▸ What is required:
Please print the entries below exactly, from the line with "- Protoheme [extracellular" through the line with "- H+ [extracellular space] + Phosphate", including both of those lines and leaving out all others.

▸ Records for the task:
• • • • • • •

One subsystem of Path2Models BMID000000142115, a genome-scale metabolic model of Pseudomonas stutzeri CCUG 29243: 17 reactions and 9 genes.
The model assigns no subsystems; reactions are grouped by the KEGG pathway of their KEGG reaction. Arrows are two-way because the pipeline did not curate directions.

reaction | equation | compartment | EC | gene rule | PMID
Pyridoxamine-5'-phosphate:oxygen oxidoreductase (deaminating) | H2O + pyridoxamine 5'-phosphate(1-) + dioxygen <=> NH4(+) + pyridoxal 5'-phosphate + hydrogen peroxide | intracellular | 1.4.3.5 | A458_08200 | -
Pyridoxamine:oxygen oxidoreductase (deaminating) | H2O + dioxygen + pyridoxaminium(1+) <=> NH4(+) + hydrogen peroxide + pyridoxal | intracellular | 1.4.3.5 | A458_08200 | -
ATP:pyridoxal 5'-phosphotransferase | H(+) + pyridoxal 5'-phosphate + ADP <=> ATP + pyridoxal | intracellular | 2.7.1.35 | A458_20205 | -
Pyridoxine:oxygen oxidoreductase (deaminating) | dioxygen + pyridoxine <=> hydrogen peroxide + pyridoxal | intracellular | 1.1.3.12, 1.4.3.5 | A458_08200 | -
Pyridoxine:NADP+ 4-oxidoreductase | H(+) + pyridoxal + NADPH <=> pyridoxine + NADP(+) | intracellular | 1.1.1.65 | A458_08200 | -
ATP:pyridoxine 5'-phosphotransferase | H(+) + pyridoxine 5'-phosphate(2-) + ADP <=> ATP + pyridoxine | intracellular | 2.7.1.-, 2.7.1.35 | A458_20205 | -
pyridoxine-5'-phosphate phosphohydrolase | H2O + pyridoxine 5'-phosphate(2-) <=> pyridoxine + phosphate | intracellular | 3.1.3.74 | A458_20205 | -
pyridoxal-5'-phosphate phosphohydrolase | pyridoxal + phosphate <=> pyridoxal 5'-phosphate + H2O | intracellular | 3.1.3.74 | A458_20205 | -
Pyridoxine 5-phosphate:oxygen oxidoreductase | dioxygen + pyridoxine 5'-phosphate(2-) <=> pyridoxal 5'-phosphate + hydrogen peroxide | intracellular | 1.4.3.5 | A458_08200 | -
ATP:pyridoxal 5'-phosphotransferase | H(+) + pyridoxamine 5'-phosphate(1-) + ADP <=> ATP + pyridoxaminium(1+) | intracellular | 2.7.1.35 | A458_20205 | -
pyridoxamine-5'-phosphate phosphohydrolase | H2O + pyridoxamine 5'-phosphate(1-) <=> pyridoxaminium(1+) + phosphate | intracellular | 3.1.3.74 | A458_20205 | -
pyridoxine 5'-phosphate synthase | H(+) + 2 H2O + pyridoxine 5'-phosphate(2-) + phosphate <=> 3-ammonio-2-oxopropyl phosphate(1-) + 1-deoxy-D-xylulose 5-phosphate(2-) | intracellular | 2.6.99.2 | A458_05805 | -
O-Phospho-4-hydroxy-L-threonine phospho-lyase (adding water) | H2O + 4-(phosphonooxy)-L-threonine <=> 4-hydroxy-L-threonine + phosphate | intracellular | 4.2.3.1 | A458_15755 | -
NAD-dependent threonine 4-phosphate dehydrogenase | 2 H(+) + NADH(2-) + (2S)-2-amino-3-oxo-4-(phosphonatooxy)butanoate <=> 4-(phosphonooxy)-L-threonine + NAD(+) | intracellular | 1.1.1.262 | A458_18380 | -
4-phospho-D-erythronate:NAD+ 2-oxidoreductase | H(+) + NADH(2-) + (R)-3-hydroxy-2-oxo-4-(phosphonatoooxy)butanoate <=> 4-O-phosphonato-D-erythronate(3-) + NAD(+) | intracellular | 1.1.1.290 | A458_11740 | -
D-erythrose 4-phosphate:NAD+ oxidoreductase | H2O + D-erythrose 4-phosphate(2-) + NAD(+) <=> 2 H(+) + NADH(2-) + 4-O-phosphonato-D-erythronate(3-) | intracellular | 1.2.1.72 | A458_01700 | -
O-Phospho-4-hydroxy-L-threonine:2-oxoglutarate aminotransferase | 2-oxoglutarate + 4-(phosphonooxy)-L-threonine <=> (R)-3-hydroxy-2-oxo-4-(phosphonatoooxy)butanoate + L-glutamate | intracellular | 2.6.1.52 | A458_10420 or A458_12410 | -

Genes: A458_08200, A458_20205, A458_15755, A458_18380, A458_10420, A458_12410, A458_11740, A458_01700, A458_05805

Subsystem: Vitamin B6 metabolism
SRR9206320.asm1 (Gibbons-Lab/2021_microbiome_course_data): Transport, extracellular
Organism: an organism or community that the file does not name
38 reactions and 25 genes.
The model file names no subsystems; reactions are grouped by the subsystem or pathway that their identifiers have in BiGG, VMH, KEGG or MetaCyc.

- L Arabinitol [extracellular space] <=> L Arabinitol [cytosol]. L arabinitol transport via passive diffusion, no gene assigned.
- Acetaldehyde [extracellular space] <=> Acetaldehyde [cytosol]. Acetaldehyde reversible transport, encoded by spontaneous.
- L-Alanine [extracellular space] + Sodium [extracellular space] => L-Alanine [cytosol] + Sodium [cytosol]. Alanine-Sodium symporter, encoded by k141_84_66.
- D Arabinose [extracellular space] <=> D Arabinose [cytosol]. D arabinose reversible transport, no gene assigned.
- L-Asparagine [extracellular space] + Sodium [extracellular space] => L-Asparagine [cytosol] + Sodium [cytosol]. L-asparagine transport in via sodium symport, encoded by k141_84_66.
- Benzoate [extracellular space] <=> Benzoate [cytosol]. Benzoate transport (diffusion), encoded by spontaneous.
- ATP [cytosol] + 2 Calcium [cytosol] + H2O [cytosol] => ADP [cytosol] + 2 Calcium [extracellular space] + H+ [extracellular space] + Phosphate [cytosol]. CAATPS, encoded by k141_134_18.
- CO2 [extracellular space] <=> CO2 [cytosol]. CO2 transporter via diffusion, encoded by spontaneous.
- ATP [cytosol] + Deoxyribose [extracellular space] + H2O [cytosol] => ADP [cytosol] + Deoxyribose [cytosol] + H+ [cytosol] + Phosphate [cytosol]. Deoxyribose transport via ABC system, encoded by k141_149_30.
- H+ [extracellular space] + D-Lactate [extracellular space] => H+ [cytosol] + D-Lactate [cytosol]. D lactate transport via proton symport, encoded by k141_171_150.
- Fe2+ [extracellular space] => Fe2+ [cytosol]. Iron  II  transport, encoded by k141_124_6 or k141_177_24 or k141_17_16.
- Glycolaldehyde [extracellular space] <=> Glycolaldehyde [cytosol]. Glycoaldehydye reversible transport, no gene assigned.
- D-Glucose [extracellular space] + H+ [extracellular space] => D-Glucose [cytosol] + H+ [cytosol]. D-glucose transport in via proton symport, encoded by k141_193_19 or k141_41_8.
- Glycolate [extracellular space] <=> Glycolate [cytosol]. Glycolate transport via diffusion, no gene assigned.
- Glycolate [extracellular space] + H+ [extracellular space] => Glycolate [cytosol] + H+ [cytosol]. Glycolate transport via proton symport, reversible, encoded by k141_171_150.
- Glycine [extracellular space] + Sodium [extracellular space] => Glycine [cytosol] + Sodium [cytosol]. Glycine transport via sodium symport, encoded by k141_84_66.
- Guanine [extracellular space] <=> Guanine [cytosol]. Guanine transport, encoded by k141_19_9.
- H2O [extracellular space] <=> H2O [cytosol]. H2O transport via diffusion, encoded by k141_41_8 or k141_9_59 or spontaneous.
- H+ [extracellular space] + Potassium [extracellular space] => H+ [cytosol] + Potassium [cytosol]. Potassium reversible transport  via proton symport, encoded by k141_148_24 or (k141_148_24 and k141_164_20).
- H+ [extracellular space] + Lactose [extracellular space] => H+ [cytosol] + Lactose [cytosol]. Lactose transport via proton symport, no gene assigned.
- H+ [extracellular space] + L-Lactate [extracellular space] => H+ [cytosol] + L-Lactate [cytosol]. L lactate reversible transport via proton symport, encoded by k141_171_150.
- H+ [extracellular space] + D-Mannose [extracellular space] => H+ [cytosol] + D-Mannose [cytosol]. D mannose transport in via proton symport, encoded by k141_40_51.
- Sodium [extracellular space] => Sodium [cytosol]. Sodium transport (uniport), encoded by k141_109_7 or k141_41_8.
- H+ [extracellular space] + Sodium [cytosol] => H+ [cytosol] + Sodium [extracellular space]. Sodium proton antiporter  HNA is 11, encoded by k141_160_3 or k141_195_59 or k141_214_13 or k141_52_36.
- Nicotinamide [extracellular space] <=> Nicotinamide [cytosol]. Nicotinamide acid uptake, no gene assigned.
- Ammonium [extracellular space] <=> Ammonium [cytosol]. Ammonia reversible transport, encoded by k141_16_6.
- Nitric oxide [extracellular space] <=> Nitric oxide [cytosol]. NO transport (diffusion), no gene assigned.
- Octadecenoate (n-C18:1) [extracellular space] <=> Octadecenoate (n-C18:1) [cytosol]. Octadecenoate  n C181  transport in via uniport, no gene assigned.
- Phenylacetaldehyde [cytosol] <=> Phenylacetaldehyde [extracellular space]. Phenylacetaldehyde transport  extracellular, no gene assigned.
- Protoheme [extracellular space] <=> Protoheme [cytosol]. Heme transport, no gene assigned.
- H+ [extracellular space] + Phosphate [extracellular space] => H+ [cytosol] + Phosphate [cytosol]. Phosphate reversible transport via symport, encoded by k141_171_164.
- Sodium [extracellular space] + L-Proline [extracellular space] => Sodium [cytosol] + L-Proline [cytosol]. Na+/Proline-L symporter, encoded by k141_109_7.
- H+ [extracellular space] + Spermidine [cytosol] => H+ [cytosol] + Spermidine [extracellular space]. Spermidine transport in via proton antiport, encoded by k141_193_19.
- H+ [extracellular space] + Succinate [extracellular space] => H+ [cytosol] + Succinate [cytosol]. Succinate transport via proton symport, encoded by k141_192_13.
- Thymine [extracellular space] <=> Thymine [cytosol]. Thymine reversible transport via facilated diffusion, encoded by k141_19_9.
- Uracil [extracellular space] <=> Uracil [cytosol]. Uracil transport via facilated diffusion, encoded by k141_19_9.
- Urea [extracellular space] <=> Urea [cytosol]. Urea transport via facilitate diffusion, encoded by k141_109_7 or k141_130_15 or k141_41_8.
- D-Xylose [extracellular space] <=> D-Xylose [cytosol]. D xylose reversible transport, encoded by k141_118_4 or k141_195_66.

Genes: k141_84_66, k141_134_18, k141_149_30, k141_171_150, k141_124_6, k141_177_24, k141_17_16, k141_193_19, k141_41_8, k141_19_9, k141_9_59, k141_148_24, k141_164_20, k141_40_51, k141_109_7, k141_160_3, k141_195_59, k141_214_13, k141_52_36, k141_16_6, k141_171_164, k141_192_13, k141_130_15, k141_118_4, k141_195_66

• • • • • • •

▸ Exercise output:
- Protoheme [extracellular space] <=> Protoheme [cytosol]. Heme transport, no gene assigned.
- H+ [extracellular space] + Phosphate [extracellular space] => H+ [cytosol] + Phosphate [cytosol]. Phosphate reversible transport via symport, encoded by k141_171_164.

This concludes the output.